The Humane Society Legislative Fund and
the NRA each endorsed about 300 Congressional
candidates. We endorsed 249 candidates who won
and 47 who lost, for a win rate of 84.1%. The
NRA backed 244 winners and 59 losers, for a win
rate of 80.5%. In the seven contested Senate
races where we and the NRA endorsed opposing
candidates, we won four and the NRA won three.
Since Republicans took the majority of
the House of Representatives, one might think
that the political environment favored the NRA.
But NRA influence is waning. Some Democrats
pander to the NRA to prove their Second Amendment
bona fides, but of the 65 Democrats endorsed by
the NRA, 32 lost, and most of the winners were
in very safe districts.
The NRA continues to oppose common-sense
policies on inhumane and unsporting practices,
such as canned hunts, bear baiting, aerial
gunning of wolves, and even poaching. By
contrast, our message of protecting animals from
cruelty and abuse has universal reach, including
with swing voters who are critical to both
parties in tough races.
–Mike Markarian, President
Humane Society Legislative Fund
519 C Street, NE
Washington, DC 20002
<mmarkarian@humanesociety.org>
<www.hslf.org>
Making humane education progress in Vietnam

You published a brief letter from me in
the April 2010 edition of Animal People that
discussed our initial efforts in Vietnam.
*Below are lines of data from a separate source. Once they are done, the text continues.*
Organism: Homo sapiens
Source: Enrichr library Orphanet Augmented 2021
Set type: genes associated with a disease
Resource: http://www.orphadata.org/

Genes (103):
- ACBD3 (acyl-CoA binding domain containing 3)
- AFF4 (ALF transcription elongation factor 4)
- ANKIB1 (ankyrin repeat and IBR domain containing 1)
- ATP2C1 (ATPase secretory pathway Ca2+ transporting 1)
- BLZF1 (basic leucine zipper nuclear factor 1)
- BMPR2 (bone morphogenetic protein receptor type 2)
- CCSER2 (coiled-coil serine rich protein 2)
- CDC50A (cell division cycle 50 P4-ATPase accessory subunit A)
- CHD9 (chromodomain helicase DNA binding protein 9)
- CHM (CHM Rab escort protein)
- CLCN3 (Cl-/H+ antiporter 3)
- COG5 (component of oligomeric golgi complex 5)
- COG6 (component of oligomeric golgi complex 6)
- COPB1 (coat protein complex I subunit beta 1)
- COPS2 (COP9 signalosome subunit 2)
- CUL5 (cullin 5)
- DCTN4 (dynactin subunit 4)
- DHX29 (DExH-box helicase 29)
- DNM1L (dynamin 1L)
- DPP8 (dipeptidyl peptidase 8)
- EDEM3 (ER degradation enhancing alpha-mannosidase like protein 3)
- EEA1 (early endosome antigen 1)
- EFR3A (EFR3 homolog A)
- EXOC1 (exocyst complex component 1)
- EXOC5 (exocyst complex component 5)
- FNDC3A (fibronectin type III domain containing 3A)
- GOLGA4 (golgin A4)
- HCFC2 (host cell factor C2)
- HECTD1 (HECT domain E3 ubiquitin protein ligase 1)
- IBTK (inhibitor of Bruton tyrosine kinase)
- ITCH (itchy E3 ubiquitin protein ligase)
- ITFG1 (integrin alpha FG-GAP repeat containing 1)
- KIDINS220 (kinase D interacting substrate 220)
- KPNA4 (karyopherin subunit alpha 4)
- LNPK (lunapark, ER junction formation factor)
- MAP4K5 (mitogen-activated protein kinase kinase kinase kinase 5)
- MIGA1 (mitoguardin 1)
- MINDY3 (MINDY lysine 48 deubiquitinase 3)
- MKLN1 (muskelin 1)
- OPA1 (OPA1 mitochondrial dynamin like GTPase)
- OSBPL8 (oxysterol binding protein like 8)
- PAFAH1B1 (platelet activating factor acetylhydrolase 1b regulatory subunit 1)
- PGM3 (phosphoglucomutase 3)
- PJA2 (praja ring finger ubiquitin ligase 2)
- POLK (DNA polymerase kappa)
- PPP1CB (protein phosphatase 1 catalytic subunit beta)
- RAB18 (RAB18, member RAS oncogene family)
- RAB3GAP1 (RAB3 GTPase activating protein catalytic subunit 1)
- RAB3GAP2 (RAB3 GTPase activating non-catalytic protein subunit 2)
- RAB6A (RAB6A, member RAS oncogene family)
- RABGAP1 (RAB GTPase activating protein 1)
- RALGAPB (Ral GTPase activating protein non-catalytic subunit beta)
- RC3H2 (ring finger and CCCH-type domains 2)
- RNF6 (ring finger protein 6)
- RPS6KC1 (ribosomal protein S6 kinase C1)
- SAMD8 (sterile alpha motif domain containing 8)
- SCAMP1 (secretory carrier membrane protein 1)
- SCFD1 (sec1 family domain containing 1)
- SCYL2 (SCY1 like pseudokinase 2)
- SEC62 (SEC62 preprotein translocation factor)
- SECISBP2L (SECIS binding protein 2 like)
- SEL1L (SEL1L adaptor subunit of SYVN1 ubiquitin ligase)
- SERINC1 (serine incorporator 1)
- SERINC3 (serine incorporator 3)
- SKIC3 (SKI3 subunit of superkiller complex)
- SLC25A46 (solute carrier family 25 member 46)
- SLC30A9 (solute carrier family 30 member 9)
- SLC35F5 (solute carrier family 35 member F5)
- SNX13 (sorting nexin 13)
- STAM2 (signal transducing adaptor molecule 2)
- STRN3 (striatin 3)
- TAOK1 (TAO kinase 1)
- TAX1BP1 (Tax1 binding protein 1)
- TBC1D20 (TBC1 domain family member 20)
- TBC1D23 (TBC1 domain family member 23)
- TM9SF3 (transmembrane 9 superfamily member 3)
- TMED7 (transmembrane p24 trafficking protein 7)
- TMF1 (TATA element modulatory factor 1)
- TMTC3 (transmembrane O-mannosyltransferase targeting cadherins 3)
- TMX3 (thioredoxin related transmembrane protein 3)
- TNPO1 (transportin 1)
- TRIM23 (tripartite motif containing 23)
- TRIP11 (thyroid hormone receptor interactor 11)
- TRIP12 (thyroid hormone receptor interactor 12)
- UBA6 (ubiquitin like modifier activating enzyme 6)
- UBR1 (ubiquitin protein ligase E3 component n-recognin 1)
- UBR3 (ubiquitin protein ligase E3 component n-recognin 3)
- UBXN4 (UBX domain protein 4)
- UFL1 (UFM1 specific ligase 1)
- USO1 (USO1 vesicle transport factor)
- USP47 (ubiquitin specific peptidase 47)
- VEZT (vezatin, adherens junctions transmembrane protein)
- VPS35 (VPS35 retromer complex component)
- VPS37A (VPS37A subunit of ESCRT-I)
- VPS41 (VPS41 subunit of HOPS complex)
- WASHC4 (WASH complex subunit 4)
- YME1L1 (YME1 like 1 ATPase)
- YTHDF3 (YTH N6-methyladenosine RNA binding protein F3)
- ZBTB41 (zinc finger and BTB domain containing 41)
- ZFR (zinc finger RNA binding protein)
- ZNF148 (zinc finger protein 148)
- ZNF654 (zinc finger protein 654)
- ZYG11B (zyg-11 family member B, cell cycle regulator)

Set: Micro syndrome ORPHA:2510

This
is to give you an update.
On November 1, 2010, I and two other
trainers flew to Hanoi to commence a nine-month
Humane Edutainment pilot project in partnership
with the International Organization of Good
Templars/Vietnam, Live & Learn, Green Network,
Fauna & Flora International, and the Vietnam
Veterinary Medicine Club.
Our six-day workshop aimed to provide
participants with the skills needed to plan and
implement Humane Edutainment events throughout
the Hanoi region. We provided training in
techniques designed to stimulate critical
thinking, perspective-taking, conflict
resolution, and divergent thinking.
Representatives from the World Society for the
Protection of Animals, Live & Learn, the
Animals Asia Foundation, Education Nature
Vietnam and VietPet also gave presentations.
More than 35 Vietnamese attended. The
culmination was a Humane Edutainment performance
featuring vignettes created by the participants.
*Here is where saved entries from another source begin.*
19351829-Table1
Homo sapiens, Harmonizome dataset GeneSigDB Published Gene Signatures

Study: PMID:19351829
Link: http://genesigdb.org/genesigdb/signaturedetail.jsp?signatureId=19351829-Table1
Set type: PubMedID
Association: gene-PubMedID associations by PubMedID of publication reporting gene signature
Measurement: association by data aggregation

Genes (47):
MXRA5, PRRT3, IGF2, ACKR3, HSPA2, FXYD3, NOL4, SLC27A2, ADRB1, PRL, HBQ1, MCOLN2, UBE2E2, SLC1A3, SOX9, ITPR2, TRHDE, CABP7, PALS2, TMEM64, HYLS1, CXCR4, GNG8, ELOVL6, PERP,
GUCY1A2, SCGB2A1, P2RY1, SOCS2, H19, FRAS1, CDH1, RIOX2, SPINT2, NKX2-2, GPD2, LGALS7B, DNAJA4, CTH, FGFR3, PITX2, RORB, CPLX3, COL9A3, TACSTD2, NEURL1B, RNF125
CD2AP, CXADR, EPB41L3, SLC10A5, SLC35B4, AMY1A, WBP11, SYP, MAGOH, HJV, MRRF, B3GLCT, PLA2R1, LDAF1, FAM234A, RRM1, FAHD1, ARF4, EIF4A1, EIF2B3, EIF4EBP1, AMFR, PTCD3, ACRV1, COPG1,
XPO5, ZNF608, DYNLT3, H4C4, IFTAP, TXN2, NDUFC2, SCARA5, TMEM183A, NME1-NME2, CPNE3, CFH, SLC22A17, ICA1, SLC5A6, SLC25A25, MRPL34, RPS21, KLF9, POLK, QSER1, KIAA1191, TIMM21, UBE2V2, NPHP1,
ITPRID2, VKORC1L1, RPS19BP1, CAVIN1, COA6, MRPS15, MYO9A, SUCLA2, TMEM97, EIF4G1, NDUFA9, ZNF385B, SLITRK4, CCNB1IP1, SLC39A8, GBP2, BPNT2, PHKA1, NDUFB9, DSTN, RND2, PDGFD, BORCS7, FKBP10, FASN,
PRDX3, PSMC5, PHACTR1, FAM81B, KDSR, DDIT4, CYB5D1, BZW2, ATP2A1, ANXA10, USE1, DHODH, LRRCC1, DNAJC8, PLEKHA6, MBTPS2, ATP9A, TSPYL1, UAP1, TARS1, APOO, HMGXB4, CHRNB1, OR7D4, UQCRB,
CFAP68, NDUFAF1, HSPA1A, GRHPR, EMC1, SELENOK, ATP5F1A, ALDH1A1, JUN, CLIP3, VAT1, EXD2, SGF29, MRPL3, OCLN, SGTA, NXT2, SNRPD2, DDX24, DPM1, PLAU, SKA2, OSBPL1A, ARL13B, TMEM53,
ARMCX1, MRPL47, ZDHHC9, UGT2B28, PRKG1, EIF4ENIF1, MTX2, CYBRD1, STOM, IFT38, ZBTB10, TCEA2, TPMT, CRHBP, FKBP14, ZMYM4, PKIA, ELF3, NOP10, LDLR, SLC16A9, TSPAN13, CFTR, CAND1, CA3,
CYFIP1, NME2P1, ABCD3, CCT2, NNT, CHKA, TRMT5, ECI1, H6PD, GZF1, MAK16, HNRNPH2, CHMP5, HPX, ATP5MK, UQCRFS1, COQ8A, DCAKD, CCDC59, CFHR4, CERS6, BBS4, MATN3, DHCR7, SLC3A2,
H4C11, SEC31A, ANKMY2, SAP18, SERPINE2, FAM204A, TMEM98, IDH1, PRPS1, RABEP1, TMEM38B, MIPOL1, HAT1, PDIA4, FXN, SF3A3, MRPL42, NME2, WASL, TMEM144, AFDN, MTCL2, MOCS2, RAB13, MED11,
NIFK, CITED1, HSP90AB1, EIF2A, CTDSPL, RRS1, H4C16, FOLH1, RSL1D1, PEX19, MTCH2, PDGFC, COX6B1, RPS27, DEFB105A, ACADVL, PSMD12, PARP2, MRPL21, PTGES3L-AARSD1, LIN7C, ELP5, RRP15, RWDD1, EXPH5,
ETFB, SOCS6, CYB5R3, HPS5, CORO6, HSFY1, TMED7, FCF1, H1-0, BEX2, HSP90AA1, DPY19L2P2, ACY1, SLC2A4, HNRNPA3, MYO1E, TMEM143, ROMO1, TFDP2, FSCN1, UGDH, HYOU1, FBXO10, MTFR1, TMED7-TICAM2,
CFI, RTL8A, LAPTM4A, RPL36AL, AIDA, ISCA1, HDGFL3, ACSL3, PGA4, YWHAG, FABP6, PSMD3, SSX2IP, ISYNA1, PSMA6, H4C8, HPGD, TPSAB1, KPNA2, MERTK, RUFY3, NADK2, RNLS, QDPR, MON1A,
NDUFS3, DNAJB4, FMO5, MRPL1, MAP3K20, NUP88, PCNT, SQLE, CTTNBP2NL, PSMC1, TCEAL8, PRMT1, RHBDD2, CEP70, UCHL1, MCCC1, FUCA2, SCD, FUNDC1, ARHGEF10, TNS3, UGGT2, CNOT12, TEX2, CAMSAP1,
ZKSCAN1, UTP15, IFT74, PLAA, CDH16, SCMH1, CEBPG, PPP2R1B, ETFRF1, ZHX3, DYNLL1, FHL2, EPDR1, FHL1, GSS, ATP5F1C, DNAJC15, ADGRA3, CYP2C9, MAT1A, SDAD1, PCDH11Y, PTPRD, GMNN, COXFA4,
SMIM8, RUSC2, NDUFV1, EIF3C, STK25, RGS1, TM9SF4, ANGPTL3, PIGR, TPI1, SMYD1, MRPL46, UCHL3, ALDH8A1, FEM1C, MTERF2, TSPYL5, HSPA9, RPS6KA6, EMC7, MRM1, PPP2R1A, F9, USP16, EMCN,
F11, ERAL1, TRIM29, UGT2B10, MLEC, PRM1, RHOBTB1, PCMT1, LRP5, PFKFB1, DDX42, KIF5A, SESN1, MPC1, OSBPL9, ILF2, AGL, ETNK2, PPME1, NME1, TTC7B, NDUFC1, SDHA, PLXNB2, MSRB3,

The vignettes covered such topics as how to help
a chained dog, dealing with conflict at home
over rescued kittens, refusing to use medicines
made from endangered animals, and not
participating in bullying.
Vignettes such as these are the core of
the Humane Edutainment approach, which calls on
audience members to become part of the sociodrama
with an eye toward developing successful
resolution of complex ethical dilemmas. The vast
majority of our participants were not “animal
people,” though there were a few in the group.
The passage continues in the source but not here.